Note: File three copies of this Form, one of which must be manually signed. If space is insufficient, see Instruction 6 for procedure.
Persons who respond to the collection of information contained in this form are not required to respond unless the form displays a currently valid OMB Number.

FAQ

What did FNB (FNB) CFO Vincent J. Calabrese report on this Form 4?

Vincent J. Calabrese reported receiving an equity award of FNB common stock. The filing shows a grant of 20,628 time-based restricted stock units tied to a reference price of $18.18 per share, increasing his reported direct holdings in the company.

How many FNB (FNB) shares were granted to the CFO and at what price?

The CFO received 20,628 shares of FNB common stock as an equity award. The grant is recorded at a reference price of $18.18 per share, as disclosed in the Form 4 transaction details for the non-derivative common stock award.

How do the new restricted stock units for FNB (FNB) CFO vest over time?

The time-based restricted stock units vest in three stages over several years. According to the footnote, portions of the 20,628-unit award will vest on March 18, 2027, January 18, 2028, and January 18, 2029, subject to the award’s vesting conditions.

What are Vincent J. Calabrese’s FNB (FNB) direct share holdings after this award?

After the equity award, Vincent J. Calabrese directly holds 814,736.297 shares of FNB common stock. This figure reflects his direct ownership position immediately following the grant of 20,628 time-based restricted stock units reported in the filing.

Does the FNB (FNB) CFO hold any shares indirectly through benefit plans?

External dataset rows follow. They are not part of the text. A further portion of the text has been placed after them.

Extracellular exchange in Shigella flexneri 5 str. 8401
Subsystem of iSFV_1184, a genome-scale metabolic model of Shigella flexneri 5 str. 8401. It holds 384 reactions.

Boundary reactions, extracellular space, leaves the system: L-alanine-D-glutamate; 4-Hydroxyphenylacetaldehyde; 5-Dehydro-D-gluconate; L-alanine-D-glutamate-meso-2,6-diaminoheptanedioate; 5-Methylthio-D-ribose; L-alanine-D-glutamate-meso-2,6-diaminoheptanedioate-D-alanine; L-alanine-L-glutamate; Acetate; Acetoacetate; Acetaldehyde; N-Acetyl-D-galactosamine; Dopamine; N-Acetyl-D-galactosamine 1-phosphate; Doxorubicin; N-Acetyl-D-glucosamine; (R)-Propane-1,2-diol; DTMP; DUMP; Deoxyuridine; (enterobacterial common antigen)x4 core oligosaccharide lipid A; (S)-Propane-1,2-diol; Phosphoethanolamine KDO(2)-lipid (A); N-Acetyl-D-glucosamine 1-phosphate; Enterochelin; Ethanolamine; Ethanesulfonate; Ethanol; D-Fructose 6-phosphate; Formaldehyde; 1,4-alpha-D-glucan; 1,5-Diaminopentane; 2',3'-Cyclic AMP; 2',3'-Cyclic CMP; 2',3'-Cyclic GMP; 2',3'-Cyclic UMP; 2,3-diaminopropionate; Meso-2,6-Diaminoheptanedioate; 2-Dehydro-3-deoxy-D-gluconate; 3,4-Dihydroxyphenylacetaldehyde; 3 AMP; Fe(III)dicitrate; Ferric 2,3-dihydroxybenzoylserine; Fe(III)hydroxamate; Fe(III)hydoxamate, unloaded; 3 CMP; Ferrichrome; N-Acetyl-D-mannosamine; Ferrichrome minus Fe(III); Fe-enterobactin; Guanosine 3 phosphate; 3-hydroxycinnamic acid; 3-Hydroxypropanoate; 3-(3-hydroxy-phenyl)propionate; Generic ferrioxamine-Fe-III; N-Acetylmuramate; Ferroxamine minus Fe(3); 3 UMP; 4-Aminobutanoate; Formate; N-Acetylneuraminate; D-Fructose; Fructoselysine; D-Fructuronate; L-Histidine; L-Homoserine; L-Fucose; 4-Amino-4-deoxy-L-arabinose modified core oligosaccharide lipid A; Fumarate; Fusidic acid; Hexanoate (n-C6:0); Hypoxanthine; D-Glucose 1-phosphate; O-Acetyl-L-serine; Sn-Glycero-3-phosphocholine; Sn-Glycero-3-phosphoethanolamine; Adenine; Glycerophosphoglycerol; Adenosine; Sn-Glycero-3-phospho-1-inositol; Adenosylcobalamin; Glycerophosphoserine; D-Glucose 6-phosphate; Silver; D-Galactose; Agmatine; Beta D-Galactose; Alpha-D-Galactose 1-phosphate; D-Galactarate; D-Galactonate; 2-Oxoglutarate; L-Galactonate; Galactitol; D-Galacturonate; L-Idonate; D-Glucosamine; Beta-Alanine; D-Glucosamine 6-phosphate; Gamma-butyrobetaine; GDP; L-Isoleucine; IMP; Indole; Myo-Inositol; Inosine; Isethionic acid; D-Gluconate; D-Glucarate; D-Glucuronate; KDO(2)-lipid IV(A); D-Alanine; D-Lactate; D-Glucuronate 1-phosphate; L-Glutamine; L-Glutamate; L-Lactate; Glycine; Lactose; L-Alanine; L-Leucine; D-Glyceraldehyde; KDO(2)-lipid (A); Glycine betaine; Cold adapted KDO(2)-lipid (A); Glycerol; D-Alanyl-D-alanine; (R)-Glycerate; Lipoate; L-Lysine; D-Allose; L-Lyxose; Glycerol 2-phosphate; Glycerol 3-phosphate; Allantoin; Glycolate; GMP; Guanosine; D-Malate; L-Malate; Maltose; Maltohexaose; Maltopentaose; Maltotriose; Oxidized glutathione; Reduced glutathione; AMP; GTP; Guanine; Maltotetraose; D-Mannose; D-Mannose 6-phosphate.

Boundary reactions, extracellular space, leaves the system: N-Acetyl-D-glucosamine(anhydrous)N-Acetylmuramic acid; Hydrogen; 2(alpha-D-Mannosyl)-D-glycerate; Melibiose; Methanol; Hydrogen peroxide; L-Arabinose; Hydrogen sulfide; Hepta-acylated core oligosaccharide lipid A (E. coli); D-Methionine; L-Methionine; L-methionine-R-sulfoxide; Hepta-acylated KDO(2)-lipid (A); L-Methionine Sulfoxide; Arbutin; Hexadecanoate (n-C16:0); Aerobactin minus Fe3; Hexadecenoate (n-C16:1); Mercury charged 2; Minocycline; Myo-Inositol hexakisphosphate; Pyridoxine; Aerobactin; Pyruvate; Quinate; L-Arginine; Alpha-D-Ribose 5-phosphate; Rifampin; L-Ascorbate; D-Ribose; S-Methyl-L-methionine; L-Rhamnose; L-Asparagine; D-Sorbitol; D-Mannitol; Methanesulfonate; Arsenite; Nitrous oxide; D-Serine; L-Serine; Shikimate; Sulfur dioxide; L-Aspartate; Sulfite; Biotin; NMN; Nitric oxide; Spermidine; Succinate; Sucrose; Sulfoacetate; Nitrite; Nitrate; D-tartrate; L-tartrate; Taurine; Thiocyanate; Thiamin; Novobiocin; L-Threonine; Butyrate (n-C4:0); L-Threonine O-3-phosphate; Thymine; Thymidine; Trimethylamine; (O16 antigen)x4 core oligosaccharide lipid A; Superoxide anion; Octadecanoate (n-C18:0); Trimethylamine N-oxide; Octadecenoate (n-C18:1); Trehalose; Octanoate (n-C8:0); L-Tryptophan; Butanesulfonate; Ornithine; Orotate; Thiosulfate; Tetradecanoate (n-C14:0); Phenylacetaldehyde; Phenethylamine; Cobinamide; L-Phenylalanine; Protoheme; (R)-Pantothenate; Propionate (n-C3:0); Propanal; Phenylpropanoate; Tetradecenoate (n-C14:1); Tetracycline; Tyramine; L-Tyrosine; Phosphotyrosine; UDP-N-acetyl-D-glucosamine; UDP-N-acetyl-D-galactosamine; UDPglucose; UDPgalactose; Phosphonate; L-Proline; L-Prolinylglycine; Psicoselysine; UDP-D-glucuronate; UMP; Uracil; Urea; O-Phospho-L-serine; Putrescine; Pyridoxamine; Pyridoxal; Uridine; L-Valine; Xanthine; Cadmium; Xanthosine 5'-phosphate; Xanthosine; D-Xylose; L-Xylulose; Cys Gly; Choline; N,N'-diacetylchitobiose; Citrate; Chloramphenicol; CMP; Core oligosaccharide lipid A; Core oligosaccharide lipid A diphosphate; Coprogen; Coprogen unloaded (no Fe(III)); L-Carnitine; D-Carnitine; Cytosine; Cu+; Hydrogen cyanide; Cyanate; D-Cysteine; L-Cysteine; Cytidine; Deoxyadenosine; DAMP; Decanoate (n-C10:0); DCMP; Deoxycytidine; Dodecanoate (n-C12:0); DGMP; Deoxyguanosine; Dihydroxyacetone; DIMP C10H12N4O7P; Deoxyinosine; Dimethyl sulfide; Dimethyl sulfoxide; 4-Aminobenzoate; Cis-Aconitate.

Boundary reactions, extracellular space, leaves the system: Ferrioxamine-B; Tricarballylate; Trithionate; Ferrioxamine-B-fe; 4-Hydroxyphenylacetate; 4-Hydroxy-L-threonine; Ferrioxamine-E-fe; Formamide; Membrane LPS mixture; Salmochelin-SX; Ferrioxamine-E; 2-Aminoethylphosphonate; Isocitrate; L Cystine; 2-3-dihydroxybenzoylserine trimer; Phosphoenolpyruvate; 1-deoxy-D-xylulose; O-antigen-x20-core-oligosaccharide-lipid-A; Tetrathionate; Salmochelin-S4; Residual-atoms-of-reaction-DMBZIDSYN; Undecaprenyl diphosphate galactose-rhamnose-mannose-abequose-acetyl; Oxaloacetate; Salmochelin-S2; Salmochelin-S2-Fe-III; N Ribosylnicotinamide; Diacetyl C4H6O2; Aminoimidazole-riboside; 3-Phospho-D-glycerate; 2-3-dihydroxybenzoylserine trimer-Fe-III; Deoxyribose; Salmochelin-S4-Fe-III; D-Glycerate 2-phosphate; Ferrioxamine-G-fe; Undecaprenyl diphosphate galactose-rhamnose-mannose-abequose; D-Tagatose; L-gulonate; Cellobiose; Ferrioxamine-G; R R 2 3 Butanediol C4H10O2; Ribitol; Benzoate; 1,3-Propanediol; D-Arabitol; Iron; KO-KDO-LIPID A; 3 Hydroxyphenylacetic acid; 4 Hydroxyphenylacetic acid; 3 Nitrotyramine; 6 Aminopenicillanic acid; Penicillin G; Phenylacetic acid; Salicin; D Galactosamine; Raffinose; O6 antigen x4 core oligosaccharide lipid A; D Arabinose.

Boundary reactions, extracellular space, both ways: Fe2+; Iron (Fe3+); D-Glucose; Potassium; H+; H2O; Magnesium; Manganese; Molybdate; Selenate; Sodium; Selenite; Nicotinate; Ammonium; Nickel; Sulfate; O2; Calcium; Phosphate; Tungstate; Cob(I)alamin; Zinc; Chloride; CO2; Co2+; Copper.

Boundary reactions, extracellular space, closed by default: Chitobiose.
N-Acetyl-L-glutamate
KEGG compound C00624
Also called: N-Acetyl-L-glutamic acid

Properties
- Formula: C7H11NO5
- Exact mass: 189.0637
- Mol weight: 189.17

Reactions
- Acetyl-CoA + L-Glutamate <=> CoA + N-Acetyl-L-glutamate (R00259, EC 2.3.1.1)
- N-Acetylornithine + L-Glutamate <=> L-Ornithine + N-Acetyl-L-glutamate (R02282, EC 2.3.1.35)
- ATP + N-Acetyl-L-glutamate <=> ADP + N-Acetyl-L-glutamate 5-phosphate (R02649, EC 2.7.2.8)
- N-Acetyl-D-glutamate <=> N-Acetyl-L-glutamate (R13097, EC 5.1.1.25)
- N-Acetyl-L-glutamate <=> L-Glutamate (R13098)

Pathways
- Arginine biosynthesis (map00220)
- D-Amino acid metabolism (map00470)
- Metabolic pathways (map01100)
- Biosynthesis of secondary metabolites (map01110)
- 2-Oxocarboxylic acid metabolism (map01210)
- Biosynthesis of amino acids (map01230)

Modules
- Ornithine biosynthesis, glutamate => ornithine (M00028)
- Arginine biosynthesis, glutamate => acetylcitrulline => arginine (M00845)

Networks
- Urea cycle (nt06010)

Cross-references
- CAS: 1188-37-0
- PubChem: 3897
- ChEBI: 172431 17533 44337
- PDB-CCD: NLG[PDBj]
- J-GLOBAL: J37.497K
## Modules
  KDO2-lipid A biosynthesis, Raetz pathway, LpxL-LpxM type (M00060)
  UDP-GlcNAc biosynthesis, eukaryotes, Fru-6P => UDP-GlcNAc (M00892)
  UDP-GlcNAc biosynthesis, prokaryotes, Fru-6P => UDP-GlcNAc (M00909)
  CMP-Neu5Ac biosynthesis, bacteria, UDP-GlcNAc => CMP-Neu5Ac (M00922)
  UDP-L-FucNAc biosynthesis, UDP-GlcNAc => UDP-L-FucNAc (M00923)
  CMP-Neu5Ac/Neu5Gc biosynthesis, animals, UDP-GlcNAc => CMP-Neu5Ac => CMP-Neu5Gc (M00955)
  UDP-MurNAc biosynthesis, Fru-6P => UDP-MurNAc (M00995)
  UDP-GlcNAc biosynthesis, GlcNAc => UDP-GlcNAc (M01003)
  UDP-XylNAc biosynthesis, UDP-GlcNAc => UDP-XylNAc (M01005)
  CMP-Pse5Ac7Ac biosynthesis, UDP-GlcNAc => CMP-Pse5Ac7Ac (M01007)
  CMP-8eLeg5Ac7Ac biosynthesis, UDP-GlcNAc => CMP-8eLeg5Ac7Ac (M01008)
  UDP-QuiNAc biosynthesis, UDP-GlcNAc => UDP-QuiNAc (M01009)
  UDP-BacNAc4NAc biosynthesis, UDP-GlcNAc => UDP-BacNAc4NAc (M01010)
  CMP-Leg5Ac7Ala biosynthesis, UDP-GlcNAc => CMP-Leg5Ac7Ala (M01012)
  UDP-ManNAcA biosynthesis, UDP-GlcNAc => UDP-ManNAcA (M01014)
  UDP-D-FucNAc biosynthesis, UDP-GlcNAc => UDP-D-FucNAc (M01032)
  UDP-yelosamine biosynthesis, UDP-GlcNAc => UDP-yelosamine (M01033)
  UDP-ManNAc3NAcA biosynthesis, UDP-GlcNAc => UDP-ManNAc3NAcA (M01035)
  UDP-GalNAcA biosynthesis, UDP-GlcNAc => UDP-GalNAcA (M01036)
  UDP-D-FucNAc4N biosynthesis, UDP-GlcNAc => UDP-D-FucNAc4N (M01037)

## Networks
  GPI-anchor biosynthesis (nt06018)

## Classification
  Lipids > SL  Saccharolipids > SL01 Acylaminosugars > SL0101 Monoacylaminosugars
  Nucleotide sugars [br08020.html] > Monosaccharides vs nucleotides

## Comment
  Same as: G10610

## Cross-references
  CAS: 528-04-1
  PubChem: 3345
  ChEBI: 16264
  LIPIDMAPS: LMSL01010002
  KNApSAcK: C00019358
  PDB-CCD: UD1[PDBj]
  J-GLOBAL: J506.541K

Yes. In addition to his direct holdings, the Form 4 reports 84,005.259 FNB common shares held indirectly. These are noted as being held “By 401K Plan,” indicating ownership through a retirement plan arrangement associated with the reporting person.

Is the FNB (FNB) CFO’s transaction a market purchase or an equity award?

The transaction is an equity award, not a market purchase. It is coded as a grant or award acquisition of non-derivative common stock, representing time-based restricted stock units rather than an open-market buy or sell transaction of existing shares.